The imprisoned are living with mental illness. States are ill-equipped to help | Thursday Coffee

Good Thursday Morning, Fellow Seekers.

More than half (56 percent) of the people now in America’s state prisons have reported mental health issues, but only a handful ever receive treatment, underlining the need for states to shore up their safety net programs, new data shows.

Fourteen percent of those who reported a mental health issue said they’d suffered serious psychological stress in the last month, while 43 percent of incarcerated people said they’d been living with a previously diagnosed mental health issue, according to data compiled by the Prison Policy Initiative.

But only about a quarter, 26 percent, said they’d received professional help for their issue since entering state custody.

And only 30 percent of those who said they’d experienced serious distress within the last 30 days said they’d received help, the advocacy group’s data, which was based on information originally compiled by the U.S. Bureau of Justice Statistics, showed.

“The data reveal policy failures that begin in our communities: governments have chipped away at the social safety net and accessible community-based treatment for years, while spending on the carceral system has increased,” the report’s author, Leah Wang, wrote.

“As law enforcement and courts respond to mental illness like it’s a crime, prisons and jails fill up with people who have serious mental health needs — which these systems are not designed to accommodate,” Wang continued. “And the longer they are in prison, certain people are likely to develop worsening mental health symptoms, especially those who are sent to solitary confinement.”

(Source: Prison Policy Initiative)

The report also found significant gender disparities, with women experiencing higher rates of mental illness than men.

According to the report:

  • Rates of post-traumatic stress disorder were almost three times higher among women than they were among men (34 percent of women, compared to 13 percent of men).
  • Rates of manic depression, bipolar disorder and/or mania (reported by 44 percent of women) and depressive disorders (49 percent of women) were double the rate of men.

(Source: Prison Policy Initiative)

The report further found that:

  • “Mental health diagnoses in state prisons are most prevalent among multiracial people (56 percent report one or more), white people (53 percent), and Native people (52 percent), compared to Hispanic (36 percent), Black (33 percent), or Asian (32 percent) people. These figures track closely with how people of different racial and ethnic groups utilize mental health services outside of prison.
  • “A staggering half (50 percent) of people in state prisons who have a history of substance use disorder treatment also have a history of one or more mental health conditions. This is disproportionate overlap: According to the National Institute on Drug Abuse, 38 percent of U.S. adults with substance use disorder also had one or more mental health disorders,” the data showed.
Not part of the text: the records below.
systemic lupus erythematosus
Homo sapiens, Harmonizome dataset GWASdb SNP-Phenotype Associations

A lupus erythematosus that is an inflammation of connective tissue marked by skin rashes, joint pain and swelling, inflammation of the kidneys and inflammation of the tissue surrounding the heart. (Human Disease Ontology, DOID_9074)

Link: http://jjwanglab.org/gwasdb/gwasdb2/gwasdb2/go_trait/HP:0002725
Set type: phenotype
Association: gene-phenotype associations by manual GWAS curation
Measurement: genetic association by data aggregation from genome-wide association and other genetic association studies

Genes (136):
- MSH5 (mutS homolog 5)
- CFB (complement factor B)
- TSBP1 (testis expressed basic protein 1)
- STAT4 (signal transducer and activator of transcription 4)
- HLA-DRA (major histocompatibility complex, class II, DR alpha)
- TNXB (tenascin XB)
- HLA-DQA1 (major histocompatibility complex, class II, DQ alpha 1)
- ITGAM (integrin subunit alpha M)
- HLA-DQB2 (major histocompatibility complex, class II, DQ beta 2)
- TNPO3 (transportin 3)
- TNFAIP3 (TNF alpha induced protein 3)
- GPR19 (G protein-coupled receptor 19)
- UBE2L3 (ubiquitin conjugating enzyme E2 L3)
- CD80 (CD80 molecule)
- RASGRP3 (RAS guanyl releasing protein 3)
- BLK (BLK proto-oncogene, Src family tyrosine kinase)
- BLTP3A (bridge-like lipid transfer protein family member 3A)
- CDKN1B (cyclin dependent kinase inhibitor 1B)
- WDFY4 (WDFY family member 4)
- LOC100506023
- ILRUN (inflammation and lipid regulator with UBA-like and NBR1-like domains)
- SLC15A4 (solute carrier family 15 member 4)
- ETS1 (ETS proto-oncogene 1, transcription factor)
- XKR6 (XK related 6)
- ITGAX (integrin subunit alpha X)
- BANK1 (B cell scaffold protein with ankyrin repeats 1)
- PXK (PX domain containing serine/threonine kinase like)
- ARID5B (AT-rich interaction domain 5B)
- KIAA0319L (KIAA0319 like)
- PHRF1 (PHD and ring finger domains 1)
- FAM167A-AS1 (FAM167A antisense RNA 1)
- LRRC18 (leucine rich repeat containing 18)
- TNIP1 (TNFAIP3 interacting protein 1)
- LYN (LYN proto-oncogene, Src family tyrosine kinase)
- IRF5 (interferon regulatory factor 5)
- AFF1 (ALF transcription elongation factor 1)
- LRMDA (leucine rich melanocyte differentiation associated)
- ELF1 (E74 like ETS transcription factor 1)
- NOTCH4 (notch receptor 4)
- UQCC2 (ubiquinol-cytochrome c reductase complex assembly factor 2)
- CREBL2 (cAMP responsive element binding protein like 2)
- JAZF1 (JAZF zinc finger 1)
- HIP1 (huntingtin interacting protein 1)
- MUC22 (mucin 22)
- CLDN10 (claudin 10)
- C2 (complement C2)
- APOM (apolipoprotein M)
- IL12RB2 (interleukin 12 receptor subunit beta 2)
- WHR1 (winged helix repair factor 1)
- NMNAT2 (nicotinamide nucleotide adenylyltransferase 2)
- SCUBE1 (signal peptide, CUB domain and EGF like domain containing 1)
- ATG5 (autophagy related 5)
- ICA1 (islet cell autoantigen 1)
- SAMD9L (sterile alpha motif domain containing 9 like)
- CD247 (CD247 molecule)
- ANKS1A (ankyrin repeat and sterile alpha motif domain containing 1A)
- CLEC16A (C-type lectin domain containing 16A)
- ZSCAN26 (zinc finger and SCAN domain containing 26)
- AVEN (apoptosis and caspase activation inhibitor)
- ZNF112 (zinc finger protein 112)
- MUC21 (mucin 21, cell surface associated)
- LAMC2 (laminin subunit gamma 2)
- LINC00305 (long independently transcribed non-coding RNA 305)
- FCGR2A (Fc gamma receptor IIa)
- GRB2 (growth factor receptor bound protein 2)
- CLCA1 (chloride channel accessory 1)
- BANP (BTG3 associated nuclear protein)
- MACROD2 (mono-ADP ribosylhydrolase 2)
- DLG2 (discs large MAGUK scaffold protein 2)
- RAMP1 (receptor activity modifying protein 1)
- CNTNAP2 (contactin associated protein 2)
- ITPR3 (inositol 1,4,5-trisphosphate receptor type 3)
- BBS5 (Bardet-Biedl syndrome 5)
- LEF1 (lymphoid enhancer binding factor 1)
- GRK4 (G protein-coupled receptor kinase 4)
- YDJC (YdjC chitooligosaccharide deacetylase homolog)
- AUH (AU RNA binding methylglutaconyl-CoA hydratase)
- UPK1B (uroplakin 1B)
- DPH2 (diphthamide biosynthesis 2)
- ABCC9 (ATP binding cassette subfamily C member 9)
- STPG2 (sperm tail PG-rich repeat containing 2)
- TTC7A (tetratricopeptide repeat domain 7A)
- NTNG2 (netrin G2)
- SLC29A3 (solute carrier family 29 member 3)
- RHPN2 (rhophilin Rho GTPase binding protein 2)
- TMTC1 (transmembrane O-mannosyltransferase targeting cadherins 1)
- PDE4B (phosphodiesterase 4B)
- ANKRD44 (ankyrin repeat domain 44)
- ANXA6 (annexin A6)
- ITPR1 (inositol 1,4,5-trisphosphate receptor type 1)
- TCF19 (transcription factor 19)
- LY6G6C (lymphocyte antigen 6 family member G6C)
- APOBEC4 (apolipoprotein B mRNA editing enzyme catalytic polypeptide like 4)
- ZSCAN31 (zinc finger and SCAN domain containing 31)
- POLR1H (RNA polymerase I subunit H)
- IKZF3 (IKAROS family zinc finger 3)
- OR4A15 (olfactory receptor family 4 subfamily A member 15)
- SEZ6L2 (seizure related 6 homolog like 2)
- MOB3B (MOB kinase activator 3B)
- NEGR1 (neuronal growth regulator 1)
- BTN2A1 (butyrophilin subfamily 2 member A1)
- NAALADL2 (N-acetylated alpha-linked acidic dipeptidase like 2)
- TMC2 (transmembrane channel like 2)
- HSPA1B (heat shock protein family A (Hsp70) member 1B)
- PGBD1 (piggyBac transposable element derived 1)
- SKIC2 (SKI2 subunit of superkiller complex)
- HCG9 (HLA complex group 9)
- HECW1 (HECT, C2 and WW domain containing E3 ubiquitin protein ligase 1)
- SRCIN1 (SRC kinase signaling inhibitor 1)
- PRRC2A (proline rich coiled-coil 2A)
- CYP1B1 (cytochrome P450 family 1 subfamily B member 1)
- EHMT2 (euchromatic histone lysine methyltransferase 2)
- PLXNA4 (plexin A4)
- ADARB2 (adenosine deaminase RNA specific B2 (inactive))
- MUCL3 (mucin like 3)
- RNF39 (ring finger protein 39)
- SORCS2 (sortilin related VPS10 domain containing receptor 2)
- PUM1 (pumilio RNA binding family member 1)
- PVT1 (Pvt1 oncogene)
- CTNNA3 (catenin alpha 3)
- TSPAN11 (tetraspanin 11)
- VWA7 (von Willebrand factor A domain containing 7)
- PPM1H (protein phosphatase, Mg2+/Mn2+ dependent 1H)
- HIC2 (HIC ZBTB transcriptional repressor 2)
- PLCB1 (phospholipase C beta 1)
- ARPC5 (actin related protein 2/3 complex subunit 5)
- LPAR1 (lysophosphatidic acid receptor 1)
- AVL9 (AVL9 cell migration associated)
- LRRC20 (leucine rich repeat containing 20)
- PALM2AKAP2 (PALM2 and AKAP2 fusion)
- VSIG2 (V-set and immunoglobulin domain containing 2)
- TMEM39A (transmembrane protein 39A)
- IP6K3 (inositol hexakisphosphate kinase 3)
- RSBN1 (round spermatid basic protein 1)
- SOX5 (SRY-box transcription factor 5)
- MCAT (malonyl-CoA-acyl carrier protein transacylase)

According to the report, some of the mental health issues reported by incarcerated people may have been brought on by their experience with the criminal justice system, which can be severely traumatic.

Data also show that when “someone is arrested, the odds of them having serious mental illness or psychological distress are even greater, reflecting the practice of sweeping people experiencing mental health crises into the criminal legal system instead of redirecting them to community-based services,” Yang wrote.

“Despite how ill-suited these facilities are for providing these services, prisons and jails have become some of our nation’s largest de facto mental health care providers since the deinstitutionalization of public psychiatric hospitals beginning in the 1950s,” Yang concluded. “State policy decisions, then, led directly to the profound overlap of mental illness and mass incarceration that we see today.”